In other times and climes, she would be the “aunt in the attic,” someone rarely seen, oft-whispered about, and, if it were only possible, disavowed any relation to.
No one could say exactly what was wrong with Ulang Agus. The conventional description was loca de amor; she was obsessively enamored with a guy we knew only as
“de la Rama.” My brother Rey used to tease her mercilessly about the great love of her life, whispering into her ears, “de la Rama, de la Rama,” which would send her into apoplectic fits and my brother into sadistic glee. As far as we could divine, “de la Rama” existed only in her imagination, although my sister thought he may have been someone she knew or heard of in her younger days when she used to tag along with her more sosyal relatives (like the Puga sisters). She was probably a borderline schizo. Most of the time she would be sitting in the corner, smoking a cigar, or reading her countless novenario, or talking incessantly to unseen spirits, or ghosts, who knew?
We did not know how old Ulang Agus was.
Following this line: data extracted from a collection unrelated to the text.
Carbon metabolism is the most basic aspect of life. This map presents an overall view of central carbon metabolism, where the number of carbons is shown for each compound denoted by a circle, excluding a cofactor (CoA, CoM, THF, or THMPT) that is replaced by an asterisk. The map contains carbon utilization pathways of glycolysis (map00010), pentose phosphate pathway (map00030), and citrate cycle (map00020), and six known carbon fixation pathways (map00710 and map00720) as well as some pathways of methane metabolism (map00680). The six carbon fixation pathways are: (1) reductive pentose phosphate cycle (Calvin cycle) in plants and cyanobacteria that perform oxygenic photosynthesis, (2) reductive citrate cycle in photosynthetic green sulfur bacteria and some chemolithoautotrophs, (3) 3-hydroxypropionate bi-cycle in photosynthetic green nonsulfur bacteria, two variants of 4-hydroxybutyrate pathways in Crenarchaeota called (4) hydroxypropionate-hydroxybutyrate cycle and (5) dicarboxylate-hydroxybutyrate cycle, and (6) reductive acetyl-CoA pathway in methanogenic bacteria.

## Citrate cycle, first carbon oxidation, oxaloacetate => 2-oxoglutarate (module M00010, complete in this genome)
1. Oxaloacetate + Acetyl-CoA <=> Citrate. Citrate + CoA <=> Acetyl-CoA + H2O + Oxaloacetate (R00351, EC 2.3.3.5). Catalysed by 2-methylcitrate synthase: gltA (NVIE_015040).
2. Citrate => Isocitrate. Citrate <=> cis-Aconitate + H2O (R01325, EC 4.2.1.3). Catalysed by aconitate hydratase A / 2-methylisocitrate dehydratase: aco (NVIE_029450). Then: Isocitrate <=> cis-Aconitate + H2O (R01900, EC 4.2.1.3). Catalysed by aconitate hydratase A / 2-methylisocitrate dehydratase: aco. Alternatively: Citrate <=> Isocitrate (R01324, EC 4.2.1.3). Catalysed by aconitate hydratase A / 2-methylisocitrate dehydratase: aco.
3. Isocitrate <=> 2-Oxoglutarate. Isocitrate + NAD+ <=> 2-Oxoglutarate + CO2 + NADH + H+ (R00709, EC 1.1.1.41). Catalysed by isocitrate dehydrogenase (NAD+): icd (NVIE_028500).

## Reductive pentose phosphate cycle (Calvin cycle) (module M00165, partly present)
1. CO2 + D-Ribulose 1,5-bisphosphate => 3-Phospho-D-glycerate. Reaction R00024. No gene of this genome is placed on this step.
2. 3-Phospho-D-glycerate <=> 3-Phospho-D-glyceroyl phosphate. ATP + 3-Phospho-D-glycerate <=> ADP + 3-Phospho-D-glyceroyl phosphate (R01512, EC 2.7.2.3). Catalysed by phosphoglycerate kinase: pgk (NVIE_003520).
3. 3-Phospho-D-glyceroyl phosphate <=> D-Glyceraldehyde 3-phosphate. D-Glyceraldehyde 3-phosphate + Orthophosphate + NAD+ <=> 3-Phospho-D-glyceroyl phosphate + NADH + H+ (R01061, EC 1.2.1.59). Catalysed by glyceraldehyde-3-phosphate dehydrogenase (NAD(P)+) (phosphorylating): gap (NVIE_005380). Alternatively: D-Glyceraldehyde 3-phosphate + Orthophosphate + NADP+ <=> 3-Phospho-D-glyceroyl phosphate + NADPH + H+ (R01063, EC 1.2.1.59). Catalysed by glyceraldehyde-3-phosphate dehydrogenase (NAD(P)+) (phosphorylating): gap.
4. D-Glyceraldehyde 3-phosphate <=> Glycerone phosphate (R01015, EC 5.3.1.1). Catalysed by triosephosphate isomerase (TIM): tpiA (NVIE_014420).
5. D-Glyceraldehyde 3-phosphate + Glycerone phosphate <=> D-Fructose 1,6-bisphosphate. D-Fructose 1,6-bisphosphate <=> Glycerone phosphate + D-Glyceraldehyde 3-phosphate (R01068, EC 4.1.2.13). Catalysed by fructose 1,6-bisphosphate aldolase/phosphatase: fbp (NVIE_014410); fructose-bisphosphate aldolase / 2-amino-3,7-dideoxy-D-threo-hept-6-ulosonate synthase: aroGFH (NVIE_005850).
6. D-Fructose 1,6-bisphosphate => D-Fructose 6-phosphate. D-Fructose 1,6-bisphosphate + H2O <=> D-Fructose 6-phosphate + Orthophosphate (R00762, EC 3.1.3.11). Catalysed by fructose 1,6-bisphosphate aldolase/phosphatase: fbp.
7. D-Fructose 6-phosphate + D-Glyceraldehyde 3-phosphate <=> D-Erythrose 4-phosphate + D-Xylulose 5-phosphate (R01067, EC 2.2.1.1). Catalysed by transketolase: tktA (NVIE_017670), tktB (NVIE_017680).
8. D-Erythrose 4-phosphate + Glycerone phosphate => Sedoheptulose 1,7-bisphosphate. Reaction R01829. No gene of this genome is placed on this step.
9. From the product of step 7: D-Erythrose 4-phosphate + D-Fructose 6-phosphate <=> Sedoheptulose 7-phosphate + D-Glyceraldehyde 3-phosphate. Sedoheptulose 7-phosphate + D-Glyceraldehyde 3-phosphate <=> D-Erythrose 4-phosphate + D-Fructose 6-phosphate (R08575, EC 2.2.1.2). Catalysed by transaldolase: tal (NVIE_017690).
10. From the product of step 8: Sedoheptulose 1,7-bisphosphate => Sedoheptulose 7-phosphate. Reaction R01845. No gene of this genome is placed on this step.
11. Sedoheptulose 7-phosphate + D-Glyceraldehyde 3-phosphate <=> D-Ribose 5-phosphate + D-Xylulose 5-phosphate (R01641, EC 2.2.1.1). Catalysed by transketolase: tktA, tktB.
12. D-Ribose 5-phosphate <=> D-Ribulose 5-phosphate (R01056, EC 5.3.1.6). Catalysed by ribose 5-phosphate isomerase A: rpiA (NVIE_001620).
13. From the product of step 11: D-Xylulose 5-phosphate <=> D-Ribulose 5-phosphate. Reaction R01529. No gene of this genome is placed on this step.
14. D-Ribulose 5-phosphate => D-Ribulose 1,5-bisphosphate. Reaction R01523. No gene of this genome is placed on this step.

The only clue to her age was that she was born in the “reign” (kapanahunan) of Kapitan Colon (or so some older folks thought). When she died in 1977, we figured that she was a hundred years old, maybe more.
My first memory of Ulang Agus was of a short, dark, and weathered spinster aunt living alone in a bamboo house in the corner of Plaza–Nichol–Liboon streets. Her closest living relative was a nephew, Ulang Teo (Mateo), who lived with his wife, Ulang Ason, in Ilawod. It was Ulang Teo, a stocky, grumpy, Philippine Scout vet, who attended to the needs of her Manang; however Ulang Agus would outlive him many years.
Later she moved in with relatives in and around the neighborhood, lugging her binagtong in and out of our house, the Alcudias’s across the street, Nang Rosing’s near the market, and Ulang Marcela’s in Nichol. She neither offered an explanation when she left one house nor asked permission when she arrived in another, and such niceties were not expected of her. We simply took it for granted that she would move in and out of our lives for as long as she lived, and that was perfectly fine with us. When she grew too old to shuttle, she camped permanently with the Alcudias; Maninay Lourdes took care of her until she died.
While Ulang Teo did the marketing for her, Ulang Agus cooked her own food. She went down to the river to bathe and collect a bayong of drinking water. She did her own washing and ironing (using an open circular brass flatiron that was an object of curiosity to us). She did her bodily functions heavens-knew-where (though we had a pretty good idea; both our and the Alcudias’s backyards were “forests” back then).
She belied all mantras on the efficacy of traditional medicine and healthy diet. She hardly ate fruits and vegetables, not once did she see a medical doctor, much less took a pill of any kind. When she did not feel well, she would go out into the yard to pick some leaves of hierba, or raponaya, or manzanilla, which she either decocted into a drink or used as pantapal or poultice to heal wounds or ease headaches.
Generally she carried on quietly with the routine of her life. I was, of course, utterly fascinated with her. I remember being transfixed as I watched her get ready for church on Sunday mornings. She would put on her clothes mostly in sitting position; when she rose, voila, she was ready to go. The whole ritual was a riveting drama of minimalism in physical gestures.
During ordinary days she wore patadyong and kimona; she kept her wardrobe in a woven bamboo bakag that rarely left her side when she was in the house. For church she would put on a brown terno (complete with panuelo) in the habit of the Nuestra Senora del Carmen; on Good Fridays she would don a black version.
She owned a necklace that had a thick gold chain and a pendant, in the shape of the star of David, studded with little brilyantitos. It was the nicest piece of jewelry we had ever laid our eyes on, and if any of us girls had a party, a dance, or any special gig to attend, we had to have Ulang Agus’s kulintas. She loved to be flattered, and so a little unis-unis here and there and we got to borrow the prized accessory of our young fashion life. It was our childhood holy grail; to this day some of us still wonder whatever happened to the necklace after we left Alimodian.
I remember Ulang Agus now as an icon of my childhood. The first liberated woman I had met, I used to tell friends jokingly when describing her. Certainly the most fascinating of the oddball characters I came to know and forever associate with growing up in Alimodian.